Simultaneously oil theft has had a disproportionate impact on Nigeria’s indigenous sector. These firms’ ability to cope with financial loss from oil theft is especially problematic given their dependency on Nigerian banks and one incident can wipe out all revenue for one or two years. Unlike the IOCs who have been able to absorb the costs of theft due to their diversified asset portfolios, indigenous firms are considerably more financially exposed. Although local firms such as Oando claim that they are able to deal with theft more effectively than the majors this has not proven to be the case so far. These problems are compounded by the fact that revenue losses from low oil prices have already had a disproportionately negative impact on indigenous firms in relation to the IOCs, due to their smaller size. This underscores the need to critically reflect on whether the institutional and financial environment is strong enough to nurture this industry.


  1. Discretionary Powers: The Petroleum Act 1969 – the primary piece of legislation that governs how oil licenses are awarded in Nigeria – has for decades allowed the President to hand out oil licenses at his discretion. This completely undermines the transparency and accountability of the bidding process, as well as enabling the President to intervene in functions assumed by the DPR. During the last three licensing rounds, in 2005, 2006 and 2007, many of the IOC’s competitive bids were overruled through these rights to award oil blocks. This discretionary power has become an increasing point of contention in the redrafts of the Petroleum Industry Bill; if the new President wishes the state to move forwards he should remove it outright.
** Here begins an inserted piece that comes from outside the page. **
Column: TEMI_A_1826361_SM3404.xlsx-NK_cell-Unnamed_0
Caption: Supplemental Material  Click here for additional data file
Genes (1063): ABCF1, ABT1, ACAP2, ACBD5, ACIN1, ACTB, ACTN4, ACTR2, ACVR2B, ADAR, ADCY7, ADD3, ADGRE5, ADGRG1, AGGF1, AGO3, AGTRAP, AHNAK, AIMP1, AKAP13, AKAP5, AKAP9, AKNA, AKR1C3, ALDOA, ALOX5AP, AMD1, ANAPC16, ANKIB1, ANKRD11, ANKRD12, ANKRD17, ANKRD36, ANKRD36C, ANP32A, ANP32E, AP2B1, AP3B1, APBB1IP, APMAP, APOL6, APRT, ARAP2, ARF1, ARF5, ARFGEF1, ARGLU1, ARHGAP25, ARHGAP30, ARHGAP9, ARHGDIB, ARID1A, ARID1B, ARID4A, ARID4B, ARIH2, ARL4C, ARL6IP5, ARPC4, ASCC3, ASCL2, ASH1L, ATAD2B, ATF7IP, ATG14, ATM, ATP11B, ATP2B4, ATP5MC2, ATP5MG, ATP5MJ, ATP6V1F, ATP6V1G1, ATRX, ATXN1, ATXN7, B2M, B4GALT5, BANF1, BAZ1B, BAZ2B, BBLN, BBX, BCL11B, BCL9L, BCLAF1, BDH1, BDP1, BEX4, BIN2, BIRC3, BIRC6, BLOC1S6, BLTP1, BOD1L1, BPTF, BRD10, BRD4, BRD7, BRD9, BRK1, BRWD1, BSG, BTF3, BTG1, BTG2, BTN3A1, BTN3A2, C16orf54, C19orf53, C1orf162, C6orf62, CALM1, CAMK2D, CAPN2, CAPRIN1, CAPZA1, CAST, CCAR1, CCDC14, CCDC186, CCDC88B, CCDC88C, CCL4, CCL5, CCND2, CCND3, CCNK, CCNL1, CCNT2, CCSER2, CD160, CD2, CD300A, CD37, CD38, CD3D, CD3E, CD3G, CD44, CD53, CD69, CD7, CD81, CD84, CD99, CDC5L, CDK11A, CDK12, CDK2AP2, CDK5RAP2, CDV3, CDYL, CEBPD, CEBPZ, CEBPZOS, CELF1, CELF2, CEP290, CEP350, CEP57, CEP78, CEP85L, CFAP97, CFDP1, CFL1, CFLAR, CHD2, CHD3, CHD4, CHD6, CHD8, CHD9, CHMP1B, CHMP4B, CHORDC1, CHST2, CIRBP, CIRSR, CKLF, CLEC2D, CLIC3, CLIP1, CLK1, CLSTN1, CLTC, CMC1, CMPK1, CNOT6L, CNTRL, COL6A2, COMMD6, COPS9, COX4I1, COX6A1, COX7A2L, COX7C, CPEB4, CREB1, CREBBP, CREBRF, CREBZF, CRIP1, CSNK1A1, CTBP1, CTCF, CTNNBIP1, CTSD, CTSW, CUTA, CWC22, CWF19L2, CX3CR1, CXCR4, CYFIP2, CYLD, CYTH1, DBF4, DCAF5, DDHD1, DDIT4, DDOST, DDX17, DDX21, DDX24, DDX27, DDX3Y, DDX42, DDX46, DDX6, DDX60, DDX60L, DEK, DGKD, DHRS3, DHX36, DHX38, DIAPH1, DICER1, DIP2A, DMAC1, DMTF1, DNAJB14, DNAJB9, DNMT1, DOCK11, DOCK2, DOCK8, DOK2, DONSON, DTHD1, DTX3L, DUSP1, DUSP2, DYNC1H1, DYNC1I2, DYNC1LI2, DYNC2I1, EEF1A1, EEF1B2, EEF2, EFHD2, EFR3A, EIF1, EIF1AY, EIF2AK2, EIF3A, EIF3E, EIF3F, EIF3G, EIF3H, EIF3J, EIF3L, EIF4G3, EIF5B, EMB, ENTPD4, EP300, EPB41, EPS15, EPSTI1, ERAP2, ERBIN, ERICH1, ESCO1, ETS1, EWSR1, EXOC1, EZR, F2R, FAM120A, FAM133B, FAM13B, FAM43A, FAM53B, FAU, FBXW7, FCER1G, FCMR, FCRL3, FEZ1, FGFBP2, FHL3, FIP1L1, FKBP11, FLNA, FMR1, FNBP1, FNBP4, FOS, FRG1, FRYL, FTH1, FTL, FUBP1, FUS, FXYD5, FYB1, FYN, G3BP2, GAB3, GABPB1, GABPB2, GABRE, GADD45B, GAK, GBP1, GBP4, GBP5, GCC2, GCHFR, GIGYF2, GIMAP4, GIMAP5, GIMAP7, GLG1, GLIPR2, GLS, GNAI2, GNAS, GNB1, GNPTAB, GOLGA4, GOLGB1, GON4L, GPATCH2L, GPBP1, GPR65, GPRIN3, GPSM3, GPX1, GRAP2, GRB2, GRIPAP1, GSE1, GSN, GSTP1, GTF2I, GTF3A, GTF3C1, GTPBP4, GYPC, GZMA, GZMB, GZMH, GZMK, GZMM, H1-10, H1-2, H1-3, H1-4, H2BC12, H4C3, HCST, HELZ, HELZ2, HERC1, HERC2, HERC4, HERC5, HES4, HIGD2A, HINT1, HIPK1, HIPK2, HLA-C, HLA-DPA1, HLA-DPB1, HLA-DRB1, HLA-DRB5, HMGB1, HMGB2, HNRNPA0, HNRNPA1, HNRNPA2B1, HNRNPA3, HNRNPAB, HNRNPC, HNRNPD, HNRNPH1, HNRNPH3, HNRNPR, HNRNPU, HOOK3, HOPX, HP1BP3, HSP90AA1, HSP90AB1, HSP90B1, ICAM3, ICE1, IER2, IFI16, IFI27, IFI27L2, IFI44, IFI44L, IFI6, IFIH1, IFIT2, IFIT3, IFITM1, IFITM2, IFITM3, IGFBP7, IGLL5, IK, IKZF1, IKZF2, IL18RAP, IL2RB, IL32, ILF3, IQGAP1, IQGAP2, IQSEC1, IRAG2, IREB2, IRF2, IRF3, IRF7, IRF9, IRS2, ISG15, ISG20, IST1, ITGA4, ITGAE, ITGAL, ITGAM, ITGAX, ITGB1, ITGB2, ITSN2, IVNS1ABP, IWS1, JAKMIP1, JCHAIN, JMJD1C, JTB, JUNB, JUND, KANSL1, KAT6A, KAT6B, KDM5A, KHSRP, KIAA0232, KIF20B, KIF5B, KLF12, KLF2, KLF3, KLF6, KLRB1, KLRC1, KLRC2, KLRF1, KLRG1, KMT2A, KMT2C, KMT5B, KPNB1, KRAS, KRI1, KRT10, KRTCAP2, KTN1, L3MBTL3, LAG3, LAIR2, LAP3, LAPTM5, LARP1, LAT2, LBR, LCOR, LCP1, LCP2, LDLR, LENG8, LEPROTL1, LGALS1, LILRB1, LNPEP, LPGAT1, LPIN1, LPIN2, LPP, LRCH3, LRRC58, LRRFIP1, LSM4, LSM8, LTB, LUC7L3, LYST, LYZ, M6PR, MACF1, MAF1, MAFF, MAN1A1, MAN1A2, MAP3K2, MAP3K8, MAP4, MAPK14, MARCKSL1, MARK3, MATK, MATR3, MBNL1, MBP, MCOLN2, MCRIP1, MDM2, MDM4, MECP2, MED13, MED13L, METAP2, MGAT4A, MIA3, MIDN, MIER1, MIF, MINDY2, MIS18BP1, MLLT6, MOB1A, MORC3, MPHOSPH8, MRPL57, MRPS31, MSI2, MT-ATP6, MT-ND6, MT2A, MTDH, MTPN, MTR, MTSS1, MX1, MX2, MXD4, MYBL1, MYCBP2, MYDGF, MYH9, MYO1G, MYO5A, MYO6, MYOM2, MZT2A, N4BP1, N4BP2L2, NACA, NBEAL1, NBPF10, NCBP3, NCOA1, NCOA7, NCOR1, NCOR2, NCR3, NDUFB8, NEDD8, NEIL1, NEMF, NF1, NFAT5, NFATC2, NFATC2IP, NFATC3, NFKBIA, NFKBIZ, NIBAN1, NICOL1, NIN, NIPBL, NKTR, NLRC5, NLRP1, NMT1, NOL8, NOM1, NOP53, NPAT, NPC2, NPIPB5, NR3C1, NRDC, NSD1, NSD3, NSRP1, NUB1, NUCKS1, NUCLEOLIN, NUFIP2, OAS1, OAS2, OASL, OCIAD2, ODF2L, OFD1, OGA, OPTN, OSBPL8, OST4, OTULIN, P4HB, PAFAH1B1, PAK2, PARP1, PARP14, PARP15, PARP9, PATL2, PBDC1, PBRM1, PCM1, PCNT, PCNX1, PCSK7, PFDN5, PFN1, PGPEP1, PHACTR4, PHC3, PHF11, PHF14, PHF20L1, PHF3, PHIP, PIK3IP1, PIK3R1, PKN2, PLEK, PLEKHA1, PLEKHA2, PLSCR1, PMAIP1, PNISR, PNN, POFUT4, POLR2A, POLR2E, POLR2K, POLR2L, PPDPF, PPIA, PPIG, PPM1K, PPP1R10, PPP1R12A, PPP1R16B, PPP2R5E, PPP4R2, PPP4R3A, PPP4R3B, PPP6R2, PRDM1, PRDM2, PRDM6, PREX1, PRKAA1, PRKACB, PRKAG2, PRKCB, PRKCH, PRKDC, PRMT2, PRP4K, PRPF38B, PRPF40A, PRR14L, PRR5L, PRRC2B, PRRC2C, PSENEN, PSIP1, PSMA2, PSMB9, PSME4, PTBP3, PTGDS, PTMS, PTPN1, PTPN12, PTPN22, PTPRA, PTPRC, PTPRCAP, PYHIN1, QKI, R3HDM2, RAB27A, RAB29, RAB3GAP2, RAB5C, RAB7A, RABEP1, RABGAP1L, RABL6, RAC2, RACK1, RAD21, RAD50, RALBP1, RALGDS, RANBP2, RAP2A, RAP2B, RAPGEF1, RASA2, RASGRP1, RB1CC1, RBM25, RBM26, RBM27, RBM3, RBM33, RBM39, RBM43, RBM5, RBM6, RBX1, RC3H1, RECQL, REL, RESF1, REST, REV3L, RFC1, RGCC, RHOB, RHOC, RICTOR, RIF1, RIGI, RIOK3, RIPOR2, RNASEH2B, RNF167, RNF169, RNF19A, RNF213, RNMT, RO60, ROCK1, RORA, RPAP2, RRBP1, RRP7A, RSAD2, RSBN1L, RSF1, RSRC1, RSRC2, RSRP1, RTF1, RUNX3, S100A11, S100A6, S100A8, S100A9, SAMD9, SAMD9L, SARAF, SAT1, SBK1, SCAF11, SCAPER, SCFD1, SEC11A, SEC31A, SECISBP2, SELL, SEMA4D, SENP6, SERBP1, SERF2, SERINC1, SERINC3, SERP1, SERPINB9, SET, SETD2, SETD5, SETX, SF3B1, SF3B6, SFI1, SFPQ, SFT2D2, SH3BGRL3, SH3KBP1, SHFL, SHPRH, SIGLEC7, SIN3A, SLAMF7, SLC20A1, SLC25A5, SLC25A6, SLC38A1, SLC4A7, SLFN12L, SLFN13, SLFN5, SLK, SLTM, SMARCA2, SMARCA5, SMARCC1, SMC3, SMC4, SMC5, SMCHD1, SMDT1, SMG1, SMG6, SMIM26, SNRNP200, SNRNP27, SNRPD2, SNU13, SNW1, SNX18, SNX6, SON, SOS1, SP100, SP110, SP140, SPAG9, SPATA13, SPATS2L, SPCS1, SPEN, SPG11, SPN, SPOCK2, SPON2, SPTAN1, SREK1, SRGN, SRPK1, SRPK2, SRPRA, SRRM1, SRRM2, SRSF11, SRSF2, SRSF4, SRSF8, SRSF9, SSB, SSBP3, SSR2, STAG1, STAG2, STAT1, STAT2, STAT3, STK10, STK38, STMP1, STRN, SUB1, SUMO2, SUPT16H, SYNCRIP, SYNE1, SYNE2, SYNRG, SYT11, SYTL2, TAF1, TAGAP, TAGLN2, TAOK1, TAOK3, TARDBP, TARS1, TASOR, TAX1BP1, TBL1XR1, TCEA1, TCF25, TDRD3, TES, TGOLN2, THEMIS2, THOC2, THRAP3, THUMPD1, TIGIT, TIMP1, TIPARP, TLE3, TLN1, TM9SF3, TMA7, TMBIM4, TMEM107, TMEM181, TMEM230, TMF1, TMIGD2, TMOD3, TMPO, TMX4, TNFRSF1B, TNKS2, TNRC6A, TNRC6B, TNRC6C, TOMM5, TOP1, TOP2B, TOX, TPD52, TPM3, TPR, TPST2, TPT1, TRA2A, TRA2B, TRANK1, TRIM14, TRIM22, TRIM38, TRIM44, TRIM52, TRIP11, TRIP12, TSC22D3, TSPYL2, TSTD1, TTC1, TTC14, TTC16, TTC3, TTN, TUBA1B, TUBB, TUG1, TUT4, TUT7, TYMP, TYROBP, U2AF1, U2SURP, UBA52, UBE2E3, UBE2H, UBE2K, UBE3A, UBR2, UBR5, UBXN4, UBXN7, UFC1, UHMK1, UQCR11, UQCRB, UQCRQ, USP15, USP16, USP18, USP24, USP25, USP28, USP3, USP33, USP34, USP47, USP48, USP7, USP8, UTRN, UTS2, UTY, UVRAG, VEZF1, VIM, VIRMA, VMP1, VPS13A, VPS13B, VPS13C, VPS36, WAC, WAPL, WARS1, WDR74, WDR82, WDR83OS, WHAMM, WNK1, XAF1, XCL1, XCL2, XIAP, XPC, XPO1, XRN1, XRN2, YME1L1, YPEL5, YTHDC1, YWHAB, YWHAZ, ZBTB37, ZBTB38, ZBTB7A, ZC3H11A, ZC3H13, ZC3H15, ZC3H18, ZC3HAV1, ZCCHC2, ZEB2, ZFC3H1, ZFP36, ZFP36L2, ZMYND8, ZNF106, ZNF148, ZNF292, ZNF326, ZNF33A, ZNF37A, ZNF451, ZNF638, ZNF644, ZNF800, ZNFX1, ZNHIT6, ZRANB2, ZZEF1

The Forlorn Petroleum Industry Bill


The Petroleum Industry Bill (PIB), whose passage has been delayed for over seven years, is the primary attempt by the Nigerian government to overhaul and transform the oil industry by updating its existing laws governing oil extraction, most prominently the Petroleum Act 1969. Whilst the PIB has undergone multiple revisions, in its current form it is set to break up NNPC and introduce a new tax regime along with new regulatory agencies. The previous President, Goodluck Jonathan, presented the most recent draft of the PIB to the National Assembly in 2012 and it has lain dormant ever since. The challenge for President Buhari will be to successfully integrate the aforementioned five points of concern into a new strengthened PIB in order to bring greater regulatory stability to the sector and change the industry for the better.

However there are no guarantees that the President will be able to overcome the tensions that have delayed the PIB’s passing over the last seven years, even if his electoral mandate did state that he would be tougher on corruption. The fundamental issue is that too many politically connected individuals have benefitted from the current structure of the industry for there to be any incentive for reform that would allow Nigeria’s oil wealth to be used for the general benefit of its population. There is resistance to industry change throughout the Nigerian government, stretching from Joint Task Force (JTF) chiefs, who are complicit in the oil theft that takes place in the Delta, all the way to corrupt Ministers within the NNPC. Unfortunately the government in Nigeria is immensely strong and resistant to change in the status quo. Whilst the challenge facing the new President is immense, initial signs have been immensely positive, particularly with regard to the reform of the NNPC. The question will be whether Buhari – nicknamed ‘Baba go-slow’ due to the six-month period it took to submit his list of ministers to the senate and then assign them posts – can engineer this transformation within his four-year term. The progress he makes over the course of 2016 will be instrumental in determining his overall success.